The 8.9-magnitude earthquake that struck Japan’s northeast coast in March 2011 was the most powerful known to ever have hit the country.
The subsequent tsunami caused the majority of the damage, however, washing out colossal amounts of garbage and debris into our oceans.
Tsunami debris has already started to land along the west coast of North America. Although it is unknown exactly when, where, and how much debris will wash up over time, it carries with it potentially devastating effects, such as damaging delicate aquatic ecosystems, introducing invasive species, and polluting waterways.

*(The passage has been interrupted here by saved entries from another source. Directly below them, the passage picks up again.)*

AGORA 1.03 Pseudomonas stutzeri DSM 4166: Transport, extracellular (part 2 of 2)
Organism: Pseudomonas stutzeri DSM 4166
199 reactions and 129 genes.

104. L-histidine transport via ABC system, EC 3.6.3.21
   ATP [cytosol] + H2O [cytosol] + L-histidine [extracellular space] -> ADP [cytosol] + H+ [cytosol] + L-histidine [cytosol] + phosphate [cytosol]
   Genes: g.3863.peg.3941

105. Hypoxanthine transport irreversible
   Hypoxanthine [extracellular space] -> Hypoxanthine [cytosol]
   Genes: g.3863.peg.4022 or g.3863.peg.2815

106. L-isoleucine transport via ABC system
   ATP [cytosol] + H2O [cytosol] + L-isoleucine [extracellular space] -> ADP [cytosol] + H+ [cytosol] + L-isoleucine [cytosol] + phosphate [cytosol]
   Genes: (g.3863.peg.2722 or g.3863.peg.3256 or g.3863.peg.2028) or (g.3863.peg.3434 or g.3863.peg.2657 or g.3863.peg.2691) or (g.3863.peg.3780 or g.3863.peg.2331 or g.3863.peg.2868) or (g.3863.peg.2550 or g.3863.peg.3101 or g.3863.peg.2519)

107. L-isoleucine reversible transport via proton symport
   H+ [extracellular space] + L-isoleucine [extracellular space] <-> H+ [cytosol] + L-isoleucine [cytosol]
   Genes: g.3863.peg.1633

108. Indole-3-acetate transport in via proton symport reversible
   H+ [extracellular space] + indole-3-acetate [extracellular space] <-> H+ [cytosol] + indole-3-acetate [cytosol]

109. Transport of Inosine (Diffusion)
   Inosine [extracellular space] <-> Inosine [cytosol]

110. isethionate transport via ABC system
   ATP [cytosol] + H2O [cytosol] + Isethionic acid [extracellular space] -> ADP [cytosol] + H+ [cytosol] + Isethionic acid [cytosol] + phosphate [cytosol]
   Genes: (g.3863.peg.2759 or g.3863.peg.2514) and g.3863.peg.2407 and g.3863.peg.2684

111. L-cysteate transport via ABC system
   L-cysteate(1-) [extracellular space] + ATP [cytosol] + H2O [cytosol] -> L-cysteate(1-) [cytosol] + ADP [cytosol] + H+ [cytosol] + phosphate [cytosol]
   Genes: g.3863.peg.2407 and (g.3863.peg.2514 or g.3863.peg.2759) and g.3863.peg.2684

112. L-leucine transport via ABC system
   ATP [cytosol] + H2O [cytosol] + L-leucine [extracellular space] -> ADP [cytosol] + H+ [cytosol] + L-leucine [cytosol] + phosphate [cytosol]
   Genes: (g.3863.peg.2028 or g.3863.peg.2722 or g.3863.peg.3256) or (g.3863.peg.3434 or g.3863.peg.2657 or g.3863.peg.2691) or (g.3863.peg.2331 or g.3863.peg.2868 or g.3863.peg.3780) or (g.3863.peg.2550 or g.3863.peg.3101 or g.3863.peg.2519) or g.3863.peg.2330

113. L-leucine reversible transport via proton symport
   H+ [extracellular space] + L-leucine [extracellular space] <-> H+ [cytosol] + L-leucine [cytosol]
   Genes: g.3863.peg.1633

114. L-lysine transport out via proton antiport reversible
   H+ [extracellular space] + L-lysinium(1+) [cytosol] <-> H+ [cytosol] + L-lysinium(1+) [extracellular space]
   Genes: g.3863.peg.4036 or g.3863.peg.667

115. Transport of malonate [extraorganism-cytosol](secondary symport)
   Malonate [extracellular space] + Sodium [extracellular space] <-> Malonate [cytosol] + Sodium [cytosol]
   Genes: g.3863.peg.3603 and g.3863.peg.3705

116. maltohexaose transport via ABC system
   ATP [cytosol] + H2O [cytosol] + Maltohexaose [extracellular space] -> ADP [cytosol] + H+ [cytosol] + Maltohexaose [cytosol] + phosphate [cytosol]
   Genes: (g.3863.peg.1617 or g.3863.peg.2005) or g.3863.peg.2166 or g.3863.peg.2050 or g.3863.peg.2512 or g.3863.peg.2497

117. Maltotriose transport via ABC system, EC 3.6.3
   ATP [cytosol] + H2O [cytosol] + maltotriose [extracellular space] -> ADP [cytosol] + H+ [cytosol] + maltotriose [cytosol] + phosphate [cytosol]
   Genes: (g.3863.peg.2005 or g.3863.peg.1617) or (g.3863.peg.2512 and g.3863.peg.2166 and g.3863.peg.2497 and g.3863.peg.2050)

118. maltose transport via ABC system, EC 3.6.3.19
   ATP [cytosol] + H2O [cytosol] + Maltose [extracellular space] -> ADP [cytosol] + H+ [cytosol] + Maltose [cytosol] + phosphate [cytosol]
   Genes: (g.3863.peg.2005 or g.3863.peg.1617) or g.3863.peg.2512 or (g.3863.peg.2166 and g.3863.peg.2497 and g.3863.peg.2050)

119. maltose transport via PEP:Pyr PTS
   Maltose [extracellular space] + Phosphoenolpyruvate [cytosol] -> Maltose 6-phosphate [cytosol] + pyruvate [cytosol]
   Genes: (g.3863.peg.1617 or g.3863.peg.2005) or unknown genes and g.3863.peg.4233 and unknown gene)

120. D-mannose transport via PEP:Pyr PTS
   D-Mannose [extracellular space] + Phosphoenolpyruvate [cytosol] -> D-Mannose 6-phosphate [cytosol] + pyruvate [cytosol]
   Genes: unknown gene and g.3863.peg.4233 and unknown genes

121. L-methionyl-L-alanine transport via ABC system
   ATP [cytosol] + H2O [cytosol] + L-methionyl-L-alanine [extracellular space] -> ADP [cytosol] + H+ [cytosol] + L-methionyl-L-alanine [cytosol] + phosphate [cytosol]
   Genes: g.3863.peg.1369

122. D-methionine transport via ABC system
   ATP [cytosol] + H2O [cytosol] + D-Methionine [extracellular space] -> ADP [cytosol] + H+ [cytosol] + D-Methionine [cytosol] + phosphate [cytosol]
   Genes: g.3863.peg.3693 and unknown gene and g.3863.peg.3037

123. L-methionine S-oxide transport via ABC system
   ATP [cytosol] + H2O [cytosol] + L-Methionine Sulfoxide [extracellular space] -> ADP [cytosol] + H+ [cytosol] + L-Methionine Sulfoxide [cytosol] + phosphate [cytosol]
   Genes: g.3863.peg.3693 and unknown gene and g.3863.peg.3037

124. L-methionine-S-oxide reductase, reversible
   L-Methionine Sulfoxide + Reduced thioredoxin <-> H2O + L-methionine + Oxidized thioredoxin  (cytosol)
   Genes: g.3863.peg.3421

125. L-methionine reversible transport via proton symport
   H+ [extracellular space] + L-methionine [extracellular space] <-> H+ [cytosol] + L-methionine [cytosol]

126. L-methionine R-oxide transport via ABC system
   ATP [cytosol] + H2O [cytosol] + L-methionine-R-sulfoxide [extracellular space] -> ADP [cytosol] + H+ [cytosol] + L-methionine-R-sulfoxide [cytosol] + phosphate [cytosol]
   Genes: unknown gene and g.3863.peg.3037 and g.3863.peg.3693

127. L-methionine transport via ABC system
   ATP [cytosol] + H2O [cytosol] + L-methionine [extracellular space] -> ADP [cytosol] + H+ [cytosol] + L-methionine [cytosol] + phosphate [cytosol]
   Genes: unknown gene and g.3863.peg.3693 and g.3863.peg.3037

128. Menaquinone Secretion/ Uptake (Menaquinone 8)
   Menaquinone 8 [cytosol] <-> Menaquinone 8 [extracellular space]

129. mannitol transport via PEP:Pyr PTS
   D-Mannitol [extracellular space] + Phosphoenolpyruvate [cytosol] -> D-Mannitol 1-phosphate [cytosol] + pyruvate [cytosol]
   Genes: unknown gene and g.3863.peg.4233 and unknown genes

There were initial reports of a debris field, but by now ocean currents will have broken it up into smaller, separate pieces of debris. It is unlikely that any debris washing up on B.C. shores will pose a significant environmental or public health risk. In general, report debris that can be attributed to the Japanese
tsunami to DisasterDebris@noaa.gov.
Be safe: If you don’t know what it is, don’t touch it. If the item appears to pose an immediate life safety risk, call 911 or your local police. If the items appears to be hazardous but does not pose an immediate risk, report it to the provincial spill reporting line provided under Hazardous materials.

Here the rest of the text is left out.